Starting the morning off is important for my dad. Left to my own devices, I would sleep in until noon. But I must admit it is nice to enjoy the city before others awake and start making it more frenetic. For a brief moment, the light is filtered through low eastern angles, the air seems a little cleaner, the streets a lot emptier, and we have the whole back area of Quotidien on W 72nd to ourselves.
We always get the bread selection. NYC is blessed with great bread. Perhaps it's all in the water. We have the best water, still not chlorinated, but that soon will change. Lets hope we learn to protect our watershed instead of fracking and pollution the crap out of it for short-term profits. But right now we have the best drinking water I've ever used. The jams are great; my fav is the apricot with huge chucks of half-apricots throughout.
I had a warming cappuccino and a soft-boiled egg, which reminds me of my youth. Mom used to put the egg into these cute cup holders; the one I remember vividly was this sort of elf and she'd put a little cap on the egg for the hat.

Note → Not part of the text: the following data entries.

Butanoate metabolism in an organism or community that the file does not name
Subsystem of iCyj826 (Fxe/biomodels), a genome-scale metabolic model of an organism or community that the file does not name. It holds 4 reactions and 3 genes.
The model file names no subsystems; reactions are grouped by the subsystem or pathway that their identifiers have in BiGG, VMH, KEGG or MetaCyc.

reaction | equation | compartment | EC | gene rule | PMID
butyraldehyde:NAD+ oxidoreductase (CoA-acetylating) | NAD + CoA + Butanal <=> NADH + H+ + Butyryl-CoA | cytosol | 1.2.1.10 | Cyan7822_1604 | -
Acetoacetate:CoA ligase (AMP-forming) | H+ + ATP + CoA + Acetoacetate => PPi + AMP + Acetoacetyl-CoA | cytosol | 6.2.1.16 | Cyan7822_2625 | -
rxn02527 | NADH + H+ + Butanal <=> NAD + n-Butanol | cytosol | 1.1.1.- | Cyan7822_3475 | -
rxn02528 | H+ + NADPH + Butanal <=> NADP + n-Butanol | cytosol | 1.1.1.- | Cyan7822_3475 | -
AGORA2 Pseudomonas aeruginosa PAK: Respiration
Organism: Pseudomonas aeruginosa PAK
30 reactions and 28 genes.
Reactions are grouped by the subsystem they have in other AGORA2 strains.

- ADP [cytoplasm] + 4 H+ [periplasm] + phosphate [cytoplasm] -> ATP [cytoplasm] + H2O [cytoplasm] + 3 H+ [cytoplasm]. ATP synthase (four protons for one ATP), periplasmatic, no gene assigned.
- 2 Ferrocytochrome C + 2 H+ + 0.5 O2 -> 2 Ferricytochrome c + H2O in the cytoplasm. cytochrome-c oxidase (2 protons) (EC 1.9.3.1), encoded by Y880_RS27140 or Y880_RS04780 or Y880_RS04800 or Y880_RS27145 or Y880_RS04805 or Y880_RS04785 or Y880_RS04810 or Y880_RS04790 or Y880_RS06425 or Y880_RS04815 or Y880_RS04795 or Y880_RS18915 or Y880_RS27155.
- 2 Ferrocytochrome C [cytoplasm] + 6 H+ [cytoplasm] + 0.5 O2 [cytoplasm] -> 2 Ferricytochrome c [cytoplasm] + H2O [cytoplasm] + 4 H+ [periplasm]. cytochrome-c oxidase (H+/e- = 2), periplasmatic, no gene assigned.
- 2 H+ [cytoplasm] + 0.5 O2 [cytoplasm] + Ubiquinol-8 [cytoplasm] -> H2O [cytoplasm] + 2 H+ [periplasm] + Ubiquinone-8 [cytoplasm]. cytochrome oxidase bd (ubiquinol-8: 2 protons), periplasmatic, no gene assigned.
- Formate [cytoplasm] + 3 H+ [cytoplasm] + Ubiquinone-8 [cytoplasm] -> CO2 [cytoplasm] + 2 H+ [periplasm] + Ubiquinol-8 [cytoplasm]. formate dehydrogenase (quinone-8: 2 protons), periplasmatic, no gene assigned.
- Reduced FMN + Isethionic acid + O2 -> FMN + glycolaldehyde + H2O + H+ + Sulfite in the cytoplasm. FMNH2-dependent monooxygenase (EC 1.14.14.5), encoded by Y880_RS10400 or Y880_RS10410 or Y880_RS09125 or Y880_RS15335 or WP_003091910.1.
- Reduced FMN + methanesulfonate + O2 -> formaldehyde + FMN + H2O + H+ + Sulfite in the cytoplasm. FMNH2-dependent monooxygenase (methanesulfonate) (EC 1.14.14.34, 1.14.14.5, 1.14.14.), encoded by WP_003091910.1 or Y880_RS15335 or Y880_RS09125 or Y880_RS10410 or Y880_RS10400.
- ethanesulfonate + Reduced FMN + O2 -> Acetaldehyde + FMN + H2O + H+ + Sulfite in the cytoplasm. FMNH2-dependent monooxygenase (ethanesulfonate), encoded by Y880_RS09125 or WP_003091910.1 or Y880_RS15335 or Y880_RS10400 or Y880_RS10410.
- butanesulfonate + Reduced FMN + O2 -> Butanal + FMN + H2O + H+ + Sulfite in the cytoplasm. FMNH2-dependent monooxygenase (butanesulfonate) (EC 1.14.14.5), encoded by Y880_RS09125 or Y880_RS15335 or WP_003091910.1 or Y880_RS10400 or Y880_RS10410.
- Reduced FMN + hexanesulfonate + O2 -> FMN + H2O + H+ + hexanal + Sulfite in the cytoplasm. FMN-dependent monooxygenase (hexanesulfonate), encoded by Y880_RS10400 or Y880_RS10410 or Y880_RS09125 or Y880_RS15335 or WP_003091910.1.
- Reduced FMN + O2 + sulfoacetate -> FMN + glyoxylate + H2O + H+ + Sulfite in the cytoplasm. FMNH2-dependent monooxygenase (sulfoacetate), encoded by Y880_RS09125 or WP_003091910.1 or Y880_RS15335 or Y880_RS10400 or Y880_RS10410.
- 2 Fe2+ + H+ + NAD+ <-> 2 Fe3+ + NADH in the cytoplasm. Fe2 NAD oxidoreductase, encoded by Y880_RS01620.
- H+ + NADH + Riboflavin -> NAD+ + Reduced riboflavin in the cytoplasm. flavin reductase (NAD) (EC 1.5.1.36, 1.5.1.41), encoded by Y880_RS06075.
- Reduced ferredoxin + NADP+ <-> Oxidized ferredoxin + H+ + NADPH in the cytoplasm. ferredoxin oxidoreductase (EC 1.18.1.2), encoded by Y880_RS21425 or Y880_RS15090.
- Hydrogen [cytoplasm] + 2 H+ [cytoplasm] + Ubiquinone-8 [cytoplasm] -> 2 H+ [periplasm] + Ubiquinol-8 [cytoplasm]. hydrogenase (ubiquinone-8: 2 protons), periplasmatic, no gene assigned.
- H+ + NADH + Ubiquinone-8 -> NAD+ + Ubiquinol-8 in the cytoplasm. NADH dehydrogenase (ubiquinone-8 ) (EC 1.6.5.3), encoded by Y880_RS21005 or Y880_RS10885.
- 4.5 H+ [cytoplasm] + NADH [cytoplasm] + Ubiquinone-8 [cytoplasm] -> 3.5 H+ [periplasm] + NAD+ [cytoplasm] + Ubiquinol-8 [cytoplasm]. NADH dehydrogenase (ubiquinone-8 & 3.5 protons), periplasmatic, no gene assigned.
- 2 H+ [cytoplasm] + Nitrate [cytoplasm] + Ubiquinol-8 [cytoplasm] -> H2O [cytoplasm] + 2 H+ [periplasm] + Nitrite [cytoplasm] + Ubiquinone-8 [cytoplasm]. Nitrate reductase (Ubiquinol-8), periplasmatic, no gene assigned.
- 5 H+ + 3 NADH + Nitrite -> 2 H2O + 3 NAD+ + Ammonium in the cytoplasm. nitrite Reductase (NADH) (EC 1.7.1.15), encoded by 1009714.6.3606_49.peg or 1009714.6.3607_52.peg.
- 5 H+ + 3 NADPH + Nitrite -> 2 H2O + 3 NADP+ + Ammonium in the cytoplasm. Nitrite reductase (NADP) (EC 1.7.1.4), encoded by 1009714.6.3606_49.peg or 1009714.6.3607_52.peg.
- Nitrate [periplasm] + Ubiquinol-8 [cytoplasm] -> H2O [periplasm] + Nitrite [periplasm] + Ubiquinone-8 [cytoplasm]. Respiratory nitrate reductase, periplasmic (Ubiquinol), periplasmatic, no gene assigned.
- Glycerol 3-phosphate + Chinone <-> Dihydroxyacetone phosphate + Hydroquinone in the cytoplasm. sn-glycerol 3-phosphate:quinone oxidoreductase, encoded by Y880_RS23490 or WP_003098460.1.
- 4 H+ [cytoplasm] + Menaquinol 8 [cytoplasm] + 0.5 O2 [cytoplasm] -> H2O [cytoplasm] + 4 H+ [periplasm] + Menaquinone 8 [cytoplasm]. Cytochrome oxidase, proton pump (Menaquinol), periplasmatic, no gene assigned.
- H+ + Menaquinone 8 + NADH -> Menaquinol 8 + NAD+ in the cytoplasm. NADH dehydrogenase (menaquinone-8 & 0 protons) (EC 1.6.5.3), encoded by Y880_RS10885 or Y880_RS21005.
- 2 H+ [cytoplasm] + Menaquinol 8 [cytoplasm] + 0.5 O2 [cytoplasm] -> H2O [cytoplasm] + 2 H+ [periplasm] + Menaquinone 8 [cytoplasm]. cytochrome oxidase bd (menaquinol-8: 2 protons), periplasmatic, no gene assigned.
- 2 H+ [cytoplasm] + Menaquinol 8 [cytoplasm] + Nitrate [cytoplasm] -> H2O [cytoplasm] + 2 H+ [periplasm] + Menaquinone 8 [cytoplasm] + Nitrite [cytoplasm]. Nitrate reductase (Menaquinol-8), periplasmatic, no gene assigned.
- Menaquinol 8 [cytoplasm] + Nitrate [periplasm] -> H2O [periplasm] + Menaquinone 8 [cytoplasm] + Nitrite [periplasm]. Respiratory nitrate reductase, periplasmic (Menaquinol), periplasmatic, no gene assigned.
- H+ + Menaquinol 8 + Trimethylamine N-oxide -> H2O + Menaquinone 8 + trimethylamine in the cytoplasm. Trimethylamine N-oxide reductase (menaquinol 8) (EC 1.6.6.9), no gene assigned.
- 2-Demethylmenaquinone 8 + H+ + NADH -> 2-Demethylmenaquinol 8 + NAD+ in the cytoplasm. NADH dehydrogenase (demethylmenaquinone-8 & 0 protons) (EC 1.6.5.3), encoded by Y880_RS10885 or Y880_RS21005.
- 2-Demethylmenaquinol 8 + H+ + Trimethylamine N-oxide -> 2-Demethylmenaquinone 8 + H2O + trimethylamine in the cytoplasm. Trimethylamine N-oxide reductase (demethylmenaquinol 8) (EC 1.6.6.9), no gene assigned.

Genes: Y880_RS27140, Y880_RS04780, Y880_RS04800, Y880_RS27145, Y880_RS04805, Y880_RS04785, Y880_RS04810, Y880_RS04790, Y880_RS06425, Y880_RS04815, Y880_RS04795, Y880_RS18915, Y880_RS27155, Y880_RS10400, Y880_RS10410, Y880_RS09125, Y880_RS15335, WP_003091910.1, Y880_RS01620, Y880_RS06075, Y880_RS21425, Y880_RS15090, Y880_RS10885, Y880_RS21005, 1009714.6.3606_49.peg, 1009714.6.3607_52.peg, Y880_RS23490, WP_003098460.1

Who does that anymore? So some of that nostalgia floods back as I use my spoon to tap, tap, tap the top of the shell, making tiny cracks allowing me to peel it away. The spoon feels a tug of resistance on the egg white covering. Once through, it's golden delight reaching the yolky center. I try my best to scoop and mix all the contents to even out yolk-to-white spoonfuls.
There's an art to eating a soft-boiled egg. It comes back so easily. But it helps to enjoy it with family, on a nice cold winter morning in New York, in a nice, quite spot, before the world is fully awake.
09 January 2010
Le Pain Quotidien
What a wonderful, civilized way to start the day. Comfortable, quality food, nice atmosphere, and food, it's about the food. And this is a chain! No obnoxious florescent lighting in fast-food places, no scary counters with disgruntled teenage and senior servers. You walk in past jams, teas, and pastries. Most of the time you can seat yourself at a few single tables or at the communal tables of rustic wood. No impersonal Formica or the stench of ammonia cleaners. No annoying posters advertising the latest 99cent menu option. The walls are rub painted a warm tan and old metal farm tractor seats act as artwork. I could sit here all day ... or at least until the stroller families overwhelm the place around noon.